(Records from a dataset)
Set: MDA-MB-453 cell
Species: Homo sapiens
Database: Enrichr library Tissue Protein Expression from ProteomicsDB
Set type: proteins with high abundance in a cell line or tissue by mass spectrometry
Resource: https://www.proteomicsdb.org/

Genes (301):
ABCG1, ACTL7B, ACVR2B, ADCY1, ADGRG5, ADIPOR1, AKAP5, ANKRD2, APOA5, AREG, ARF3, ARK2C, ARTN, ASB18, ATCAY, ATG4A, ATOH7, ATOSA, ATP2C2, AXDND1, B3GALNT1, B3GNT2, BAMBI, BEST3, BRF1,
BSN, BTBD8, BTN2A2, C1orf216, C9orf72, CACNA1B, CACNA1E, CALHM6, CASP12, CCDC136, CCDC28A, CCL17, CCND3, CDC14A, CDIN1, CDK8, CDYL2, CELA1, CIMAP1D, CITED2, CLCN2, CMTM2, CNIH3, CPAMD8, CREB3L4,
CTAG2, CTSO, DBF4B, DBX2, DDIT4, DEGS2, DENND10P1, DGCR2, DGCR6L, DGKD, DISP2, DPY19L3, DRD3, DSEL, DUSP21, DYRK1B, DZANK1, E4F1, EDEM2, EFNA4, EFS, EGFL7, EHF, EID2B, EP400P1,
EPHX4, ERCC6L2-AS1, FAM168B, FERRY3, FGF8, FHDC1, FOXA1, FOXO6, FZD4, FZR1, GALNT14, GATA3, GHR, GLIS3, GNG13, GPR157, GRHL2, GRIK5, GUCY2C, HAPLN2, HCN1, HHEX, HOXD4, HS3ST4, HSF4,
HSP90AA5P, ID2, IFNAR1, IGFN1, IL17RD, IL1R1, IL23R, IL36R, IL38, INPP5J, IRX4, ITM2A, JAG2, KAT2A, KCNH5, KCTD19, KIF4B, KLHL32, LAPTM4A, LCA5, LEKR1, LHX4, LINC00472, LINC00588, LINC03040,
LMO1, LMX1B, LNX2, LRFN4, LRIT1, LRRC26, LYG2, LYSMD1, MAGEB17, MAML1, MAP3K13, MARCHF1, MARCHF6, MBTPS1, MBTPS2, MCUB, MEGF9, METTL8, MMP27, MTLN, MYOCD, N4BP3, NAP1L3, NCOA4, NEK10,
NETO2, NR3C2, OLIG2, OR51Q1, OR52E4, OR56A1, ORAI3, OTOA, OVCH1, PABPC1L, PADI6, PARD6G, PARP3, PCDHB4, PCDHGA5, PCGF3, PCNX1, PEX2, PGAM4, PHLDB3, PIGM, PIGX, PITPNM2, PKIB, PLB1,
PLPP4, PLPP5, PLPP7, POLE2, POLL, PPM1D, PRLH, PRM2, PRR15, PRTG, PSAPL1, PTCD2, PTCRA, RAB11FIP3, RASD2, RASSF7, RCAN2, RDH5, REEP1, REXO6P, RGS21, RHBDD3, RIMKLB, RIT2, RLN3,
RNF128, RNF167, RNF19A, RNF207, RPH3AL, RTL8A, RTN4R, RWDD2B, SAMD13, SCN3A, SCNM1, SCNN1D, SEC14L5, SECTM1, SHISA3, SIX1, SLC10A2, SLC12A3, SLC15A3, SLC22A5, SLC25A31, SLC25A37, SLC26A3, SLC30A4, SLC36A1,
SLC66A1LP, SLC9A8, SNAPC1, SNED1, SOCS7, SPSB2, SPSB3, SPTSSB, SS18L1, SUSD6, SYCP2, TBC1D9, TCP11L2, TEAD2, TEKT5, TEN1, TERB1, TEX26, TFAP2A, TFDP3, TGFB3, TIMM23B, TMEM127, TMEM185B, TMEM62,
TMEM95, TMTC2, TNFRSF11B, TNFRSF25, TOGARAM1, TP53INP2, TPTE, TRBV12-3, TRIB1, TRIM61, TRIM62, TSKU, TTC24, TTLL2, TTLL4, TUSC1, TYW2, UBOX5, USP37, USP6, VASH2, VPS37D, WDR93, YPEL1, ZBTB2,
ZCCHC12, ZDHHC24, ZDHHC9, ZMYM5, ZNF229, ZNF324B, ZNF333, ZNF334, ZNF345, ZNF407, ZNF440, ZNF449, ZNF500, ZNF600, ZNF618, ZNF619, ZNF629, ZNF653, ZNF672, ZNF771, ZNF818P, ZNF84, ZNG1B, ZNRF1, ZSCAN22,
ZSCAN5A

■ What this task involves ■
Print all the data above word for word.

■ Solution to this problem ■
Set: MDA-MB-453 cell
Species: Homo sapiens
Database: Enrichr library Tissue Protein Expression from ProteomicsDB
Set type: proteins with high abundance in a cell line or tissue by mass spectrometry
Resource: https://www.proteomicsdb.org/

Genes (301):
ABCG1, ACTL7B, ACVR2B, ADCY1, ADGRG5, ADIPOR1, AKAP5, ANKRD2, APOA5, AREG, ARF3, ARK2C, ARTN, ASB18, ATCAY, ATG4A, ATOH7, ATOSA, ATP2C2, AXDND1, B3GALNT1, B3GNT2, BAMBI, BEST3, BRF1,
BSN, BTBD8, BTN2A2, C1orf216, C9orf72, CACNA1B, CACNA1E, CALHM6, CASP12, CCDC136, CCDC28A, CCL17, CCND3, CDC14A, CDIN1, CDK8, CDYL2, CELA1, CIMAP1D, CITED2, CLCN2, CMTM2, CNIH3, CPAMD8, CREB3L4,
CTAG2, CTSO, DBF4B, DBX2, DDIT4, DEGS2, DENND10P1, DGCR2, DGCR6L, DGKD, DISP2, DPY19L3, DRD3, DSEL, DUSP21, DYRK1B, DZANK1, E4F1, EDEM2, EFNA4, EFS, EGFL7, EHF, EID2B, EP400P1,
EPHX4, ERCC6L2-AS1, FAM168B, FERRY3, FGF8, FHDC1, FOXA1, FOXO6, FZD4, FZR1, GALNT14, GATA3, GHR, GLIS3, GNG13, GPR157, GRHL2, GRIK5, GUCY2C, HAPLN2, HCN1, HHEX, HOXD4, HS3ST4, HSF4,
HSP90AA5P, ID2, IFNAR1, IGFN1, IL17RD, IL1R1, IL23R, IL36R, IL38, INPP5J, IRX4, ITM2A, JAG2, KAT2A, KCNH5, KCTD19, KIF4B, KLHL32, LAPTM4A, LCA5, LEKR1, LHX4, LINC00472, LINC00588, LINC03040,
LMO1, LMX1B, LNX2, LRFN4, LRIT1, LRRC26, LYG2, LYSMD1, MAGEB17, MAML1, MAP3K13, MARCHF1, MARCHF6, MBTPS1, MBTPS2, MCUB, MEGF9, METTL8, MMP27, MTLN, MYOCD, N4BP3, NAP1L3, NCOA4, NEK10,
NETO2, NR3C2, OLIG2, OR51Q1, OR52E4, OR56A1, ORAI3, OTOA, OVCH1, PABPC1L, PADI6, PARD6G, PARP3, PCDHB4, PCDHGA5, PCGF3, PCNX1, PEX2, PGAM4, PHLDB3, PIGM, PIGX, PITPNM2, PKIB, PLB1,
PLPP4, PLPP5, PLPP7, POLE2, POLL, PPM1D, PRLH, PRM2, PRR15, PRTG, PSAPL1, PTCD2, PTCRA, RAB11FIP3, RASD2, RASSF7, RCAN2, RDH5, REEP1, REXO6P, RGS21, RHBDD3, RIMKLB, RIT2, RLN3,
RNF128, RNF167, RNF19A, RNF207, RPH3AL, RTL8A, RTN4R, RWDD2B, SAMD13, SCN3A, SCNM1, SCNN1D, SEC14L5, SECTM1, SHISA3, SIX1, SLC10A2, SLC12A3, SLC15A3, SLC22A5, SLC25A31, SLC25A37, SLC26A3, SLC30A4, SLC36A1,
SLC66A1LP, SLC9A8, SNAPC1, SNED1, SOCS7, SPSB2, SPSB3, SPTSSB, SS18L1, SUSD6, SYCP2, TBC1D9, TCP11L2, TEAD2, TEKT5, TEN1, TERB1, TEX26, TFAP2A, TFDP3, TGFB3, TIMM23B, TMEM127, TMEM185B, TMEM62,
TMEM95, TMTC2, TNFRSF11B, TNFRSF25, TOGARAM1, TP53INP2, TPTE, TRBV12-3, TRIB1, TRIM61, TRIM62, TSKU, TTC24, TTLL2, TTLL4, TUSC1, TYW2, UBOX5, USP37, USP6, VASH2, VPS37D, WDR93, YPEL1, ZBTB2,
ZCCHC12, ZDHHC24, ZDHHC9, ZMYM5, ZNF229, ZNF324B, ZNF333, ZNF334, ZNF345, ZNF407, ZNF440, ZNF449, ZNF500, ZNF600, ZNF618, ZNF619, ZNF629, ZNF653, ZNF672, ZNF771, ZNF818P, ZNF84, ZNG1B, ZNRF1, ZSCAN22,
ZSCAN5A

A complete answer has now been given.